SEAMUS (v1.20): a Δ¹⁴C-enabled, single-specimen sediment accumulation simulator

Abstract

Abstract. The systematic bioturbation of single particles (such as foraminifera) within deep-sea sediment archives leads to the apparent smoothing of any temporal signal as recorded by the downcore, discrete-depth mean signal. This smoothing is the result of the systematic mixing of particles from a wide range of depositional ages into the same discrete-depth interval. Previous sediment models that simulate bioturbation have specifically produced an output in the form of a downcore, discrete-depth mean signal. However, palaeoceanographers analysing the distribution of single foraminifera specimens from sediment core intervals would be assisted by a model that specifically evaluates the effect of bioturbation upon single specimens.
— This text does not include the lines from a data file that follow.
GO term: Dsl1/NZR complex
Species: Saccharomyces cerevisiae S288C
Database: Gene Ontology annotations
Description: A multisubunit tethering complex, i.e. a protein complex involved in mediating the initial interaction between vesicles and the membranes with which they fuse, that is involved in trafficking from the Golgi apparatus to the ER. In Saccharomyces cerevisiae the Dsl1p complex contains Dsl1p, Tip20p, and Sec39p.
Identifier: GO:0070939
Synonyms: Dsl1p complex; NZR complex
Parent terms: is a vesicle tethering complex; is a endoplasmic reticulum protein-containing complex
Aspect: cellular component
Evidence codes: IBA biological aspect of ancestor; IDA direct assay; IEA electronic annotation; IPI physical interaction

Genes annotated directly (3):
- DSL1 (Dsl1p): part of, IPI with TIP20, SEC39 PMID:15958492; IDA PMID:19151722; IPI PMID:19151722; IBA
- SEC39 (Sec39p): part of, IPI with TIP20, DSL1 PMID:15958492; IDA PMID:19151722; IPI PMID:19151722
- TIP20 (Tip20p): part of, IPI with SEC39, DSL1 PMID:15958492; IDA PMID:19151722; IPI PMID:19151722; IEA; 1 more
GO term: Rad6-Rad18 complex
Species: Candida albicans SC5314
Database: Gene Ontology annotations
Description: A ubiquitin ligase complex found to be involved in post-replicative bypass of UV-damaged DNA and UV mutagenesis. In S. cerevisiae, the complex contains the ubiquitin conjugating enzyme Rad6 and Rad18, a protein containing a RING finger motif and a nucleotide binding motif. The yeast Rad6-Rad18 heterodimer has ubiquitin conjugating activity, binds single-stranded DNA, and possesses single-stranded DNA-dependent ATPase activity.
Identifier: GO:0097505
Parent terms: is a ubiquitin ligase complex
Aspect: cellular component
Evidence codes: IBA biological aspect of ancestor

Genes annotated directly (1):
- RAD18 (E3 ubiquitin-protein ligase): part of, IBA
# monocyte differentiation

Organism: Homo sapiens
Source: Gene Ontology annotations
Aspect: biological process
Evidence codes: IBA biological aspect of ancestor; IDA direct assay; IEP expression pattern; IMP mutant phenotype; NAS non-traceable author statement; TAS traceable author statement

The process in which a relatively unspecialized myeloid precursor cell acquires the specialized features of a monocyte.

Genes annotated directly (18):
- PPARG (peroxisome proliferator activated receptor gamma): involved in, IDA PMID:9568716
- IL1R2 (interleukin 1 receptor type 2): involved in, NAS PMID:23847621
- IL1B (interleukin 1 beta): involved in, NAS PMID:23847621
- IL1RAP (interleukin 1 receptor accessory protein): involved in, NAS PMID:23847621
- MT1G (metallothionein 1G): involved in, NAS PMID:8119276
- PDE1B (phosphodiesterase 1B): involved in, IEP PMID:14687666
- IL34 (interleukin 34): involved in, NAS PMID:30066957
- THOC5 (THO complex subunit 5): involved in, IDA PMID:19015024
- IL1A (interleukin 1 alpha): involved in, NAS PMID:23847621
- CSF1R (colony stimulating factor 1 receptor): involved in, TAS PMID:19132917; NAS PMID:30066957
- IL31RA (interleukin 31 receptor A): involved in, IEP PMID:11877449
- PDE2A (phosphodiesterase 2A): involved in, IEP PMID:14687666
- IFI16 (interferon gamma inducible protein 16): involved in, IDA PMID:9766636
- MYH9 (myosin heavy chain 9): involved in, IEP PMID:1912569
- PIR (pirin): acts upstream of or within, IMP PMID:20010624 | involved in, IBA
- RXRA (retinoid X receptor alpha): involved in, IDA PMID:9568716
- BMP4 (bone morphogenetic protein 4): involved in, IDA PMID:21149635
- VEGFA (vascular endothelial growth factor A): involved in, IDA PMID:21149635

Complexes and other annotated entities (3):
- Interleukin-1 alpha decoy receptor-ligand type 2 complex: involved in, NAS PMID:23847621
- Interleukin-1 beta ligand-decoy receptor type 2 complex: involved in, NAS PMID:23847621
- IL34-CSF1R complex: involved in, NAS PMID:30066957

Identifier: GO:0030224
Synonyms: monocyte cell differentiation
Parent terms: is a myeloid leukocyte differentiation; is a mononuclear cell differentiation
DNAI1, KDM4C, ZFYVE19, EXT1, ARHGAP45, DHCR7, DHX9, CSDE1, CIRBP, GATM, NAGK, CLIC1, ITGB1BP1, IFNGR1, LCA5L, A2ML1, KDM8, UPF3B, EXOSC1, NSD2, NIPA2, ARHGEF9, TSSC4, SMTNL1, RASAL1,
CORO2B, PPM1M, ANKFY1, ANAPC10, RHOH, FAM110A, ZFP36L1, CHORDC1, TMEM175, SLC31A2, SNX24, POLR1D, MICALL2, TMED10, TMEM121B, TPT1, GFER, MUC12, ARHGDIG, HOMEZ, ARL5A, CKB, SRSF10, SAMD8, PTGR2,
TRUB2, RPP40, ZNF12, FAM43B, DMPK, PRIMPOL, SLC75A1, SPRY4, STX8, CTSB, DUSP13B, ACSS1, MYO5C, CACNA1I, TERT, NDUFB7, EZH2, IKBKG, LZTS2, VPS8, ARHGAP40, FAM193B, HSPA13, INTS15, CRKL,
CBFA2T2, BCL7C, SMIM30, ODF2, ZNF467, CBLL1, ARID1B, TUFT1, PDRG1, KSR1, ERO1A, NINJ1, MISFA, PRPF4, DDX39A, STX16-NPEPL1, SEMA4C, SLC25A35, GPHRA, NPTX2, RCCD1, MALL, SYT7, GLP2R, ONECUT1,
PDSS2, MAN1A2, LRRC59, SYF2, ALDH1B1, PCMT1, SEMA4F, RAB15, NECTIN2, ARMC1, POLG2, SHMT2, TM9SF2, E2F6, APC, POGK, MAPK8IP3, RAPGEF4, ZNF644, RC3H1, SPATA24, PPP1R3D, TSPAN13, ZNF418, DDHD1,
EGF, CRBN, PHTF2, COX5B, CSAD, EPN3, KHNYN, NTPCR, SDHB, SLAIN2, PHF23, LPAR1, CACNB2, SLC5A5, DVL2, PDZD11, ZC3H18, PRDM7, ZNF527, RALGAPA2, GLOD5, BPTF, CACTIN, GCNT1, C6orf136,
PDLIM7, PMS2, MSRB1, COG6, DUSP18, ATXN7L3, P2RY4, EXTL3, PAF1, DNAAF1, RUBCNL, CITED4, TRNAU1AP, ACLY, TIMM17B, CERK, GPER1, DTD2, CRB3, EIF4A3, MGAT3, ARAF, FTO, ITPR3, TCERG1,
RETSAT, CNNM2, FAAH, RTN4, MTF2, NEUROG3, QTMAN, PRCP, MECP2, A4GALT, SEMA3C, PNMT, ZNHIT1, IL7R, ZDHHC22, ELK4, SPAG7, PKP4, DSN1, DDX39B, MFSD1, GPS1, WDR37, SMARCA2, TMEM52,
SSR3, MYH10, TPRN, RACGAP1, RETREG3, LRRC58, ATPAF2, TMCC1, CAMKMT, FIP1L1, PGBD5, EXOSC10, NTAN1, RBP4, RPS19BP1, ZNF77, ASNS, PPHLN1, AXIN2, KCNAB2, NDUFAB1, FEM1A, SRRM1, EEF1A1, PAQR8,
CDK5RAP3, SIKE1, ZNF552, ZNF569, SNX14, ZFTRAF1, CRIP1, SH3YL1, WSB2, CNTLN, CCDC68, UBE2Q1, SHCBP1L, PPP4C, SECISBP2, MCCC2, VPS28, CEP131, AFG2B, U2AF1L4, ASPSCR1, OSGEP, UNG, TMSB4X, RUMY1,
ALG11, TIGD3, ITGAL, INTS3, FOXRED1, JUP, HOXC10, POLA1, CSK, LYLDT1, DTNB, PCLAF, PSMD10, IQCN, FAM25C, ARHGEF37, SBNO2, ZNF512B, PDK2, VPS11, DUS2, DPY19L1, WDR25, SLC8B1, LFNG,
CLUH, AKR7A2, DTX1, FABP3, RNF10, EIF4E1B, PXN, NRDC, SPRING, TBL3, TTC31, FFAR2, FAM20B, ZNF26, CMC2, RTL10, MAGED1, GHRHR, EID2, FOXJ3, SCN4B, MAPK3, MARCHF8, SLC26A1, C15orf40,
PADI4, CLCA2, RAB2B, ABCA7, CDK10, VSIG10, KLF10, PCGF1, ITGAX, VWA7, LIAS, LIPA, CERS5, GLE1, SORL1, NSUN3, DSP, COLQ, USP38, IFT54, ACAN, AHRR, KAZALD1, ZMAT3, AKAP1,
ACBD5, SHC4, KCTD15, TTI2, ENTPD8, NAA16, CLPX, CRYBG3, AKAP5, CYB5R1, RHOB, NDOR1, RGS3, TMEM250, NHERF1, ACAA1, XRCC3, COPS9, CAPN2, CEP95, NKAP, GALNT16, LRRC8B, HNRNPH2, TNFAIP2,
PHF19, OGDH, SHB, INTS11, CD46, RNMT, ITGB1, PLXNB3, RANBP17, APPBP2, ZNF184, MAP3K21, CDON, MRPS30, RND3, IL5, WDR53, SNX22, NET1, EXOSC4, PMAIP1, GOLGA5, GGCX, SACK1G, MASP2,
BCL2L1, ZMAT5, C5AR1, CARD8, MEGF9, DDO, CD164, ZNF687, FHIT, TBCD, NCOA5, ZNF286A, CDKAL1, SCNM1, ATP5MJ, GBA2, SLC2A8, RBM26, RBM47, RESF1, IFITM10, CCDC24, ZBTB35, ANKS1B, IVNS1ABP,
ALDH5A1, HOXC6, PRXL2A, EFCAB14, GLUD1, PHF3, ANKH, DCTPP1, ZDHHC16, TOMM40, PRPF39, RHEB, VDAC3, TEAD2, CCDC9B, RAD21, CNST, VPS33A, ANAPC7, TMEM63B, TMEM53, POT1, DENND4B, FGFRL1, ECH1,
Organism: Rattus norvegicus
Source: miEAA, miRWalk GO mature

microRNAs (7):
- rno-miR-322-5p
- rno-miR-195-5p
- rno-miR-15b-5p
- rno-miR-214-3p
- rno-miR-16-5p
- rno-miR-140-3p
- rno-miR-290

microRNA set: GO0003924 gtpase activity
Organism: Homo sapiens
Source: miEAA, NPInter mature

microRNAs (13):
- hsa-miR-670-3p
- hsa-miR-149-3p
- hsa-miR-4322
- hsa-miR-4265
- hsa-miR-1827
- hsa-miR-299-3p
- hsa-miR-3154
- hsa-miR-764
- hsa-miR-125a-3p
- hsa-miR-4296
- hsa-miR-31-3p
- hsa-miR-125b-1-3p
- hsa-miR-4319

microRNA set: M6PR
Organism: Homo sapiens
Source: GenCC gene-disease validity submissions

Genes (5):
- ALG14 (ALG14 UDP-N-acetylglucosaminyltransferase subunit): supportive (autosomal recessive, Orphanet) PMID:23404334
- ALG2 (ALG2 alpha-1,3/1,6-mannosyltransferase): supportive (autosomal recessive, Orphanet) PMID:23404334
- DPAGT1 (dolichyl-phosphate N-acetylglucosaminephosphotransferase 1): supportive (autosomal recessive, Orphanet) PMID:22742743 PMID:23404334
- GFPT1 (glutamine--fructose-6-phosphate transaminase 1): supportive (autosomal recessive, Orphanet) PMID:21310273 PMID:23404334
- GMPPB (GDP-mannose pyrophosphorylase B): supportive (autosomal recessive, Orphanet) PMID:26133662

Disease: congenital myasthenic syndromes with glycosylation defect
Identifier: MONDO:0018144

Taking advantage of advances in computer memory, the single-specimen SEdiment AccuMUlation Simulator (SEAMUS) was created for MATLAB and Octave, allowing for the simulation of large arrays of single specimens. This model allows researchers to analyse the post-bioturbation age heterogeneity of single specimens contained within discrete-depth sediment core intervals and how this heterogeneity is influenced by changes in sediment accumulation rate (SAR), bioturbation depth (BD) and species abundance. The simulation also assigns a realistic 14C activity to each specimen, by considering the dynamic Δ14C history of the Earth and temporal changes in reservoir age. This approach allows for the quantification of possible significant artefacts arising when 14C-dating multi-specimen samples with heterogeneous 14C activity. Users may also assign additional desired carrier signals to single specimens (stable isotopes, trace elements, temperature, etc.) and consider a second species with an independent abundance. Finally, the model can simulate a virtual palaeoceanographer by randomly picking whole specimens (whereby the user can set the percentage of older, “broken” specimens) of a prescribed sample size from discrete depths, after which virtual laboratory 14C dating and 14C calibration is carried out within the model. The SEAMUS bioturbation model can ultimately be combined with other models (proxy and ecological models) to produce a full climate-to-sediment model workflow, thus shedding light on the total uncertainty involved in palaeoclimate reconstructions based on sediment archives.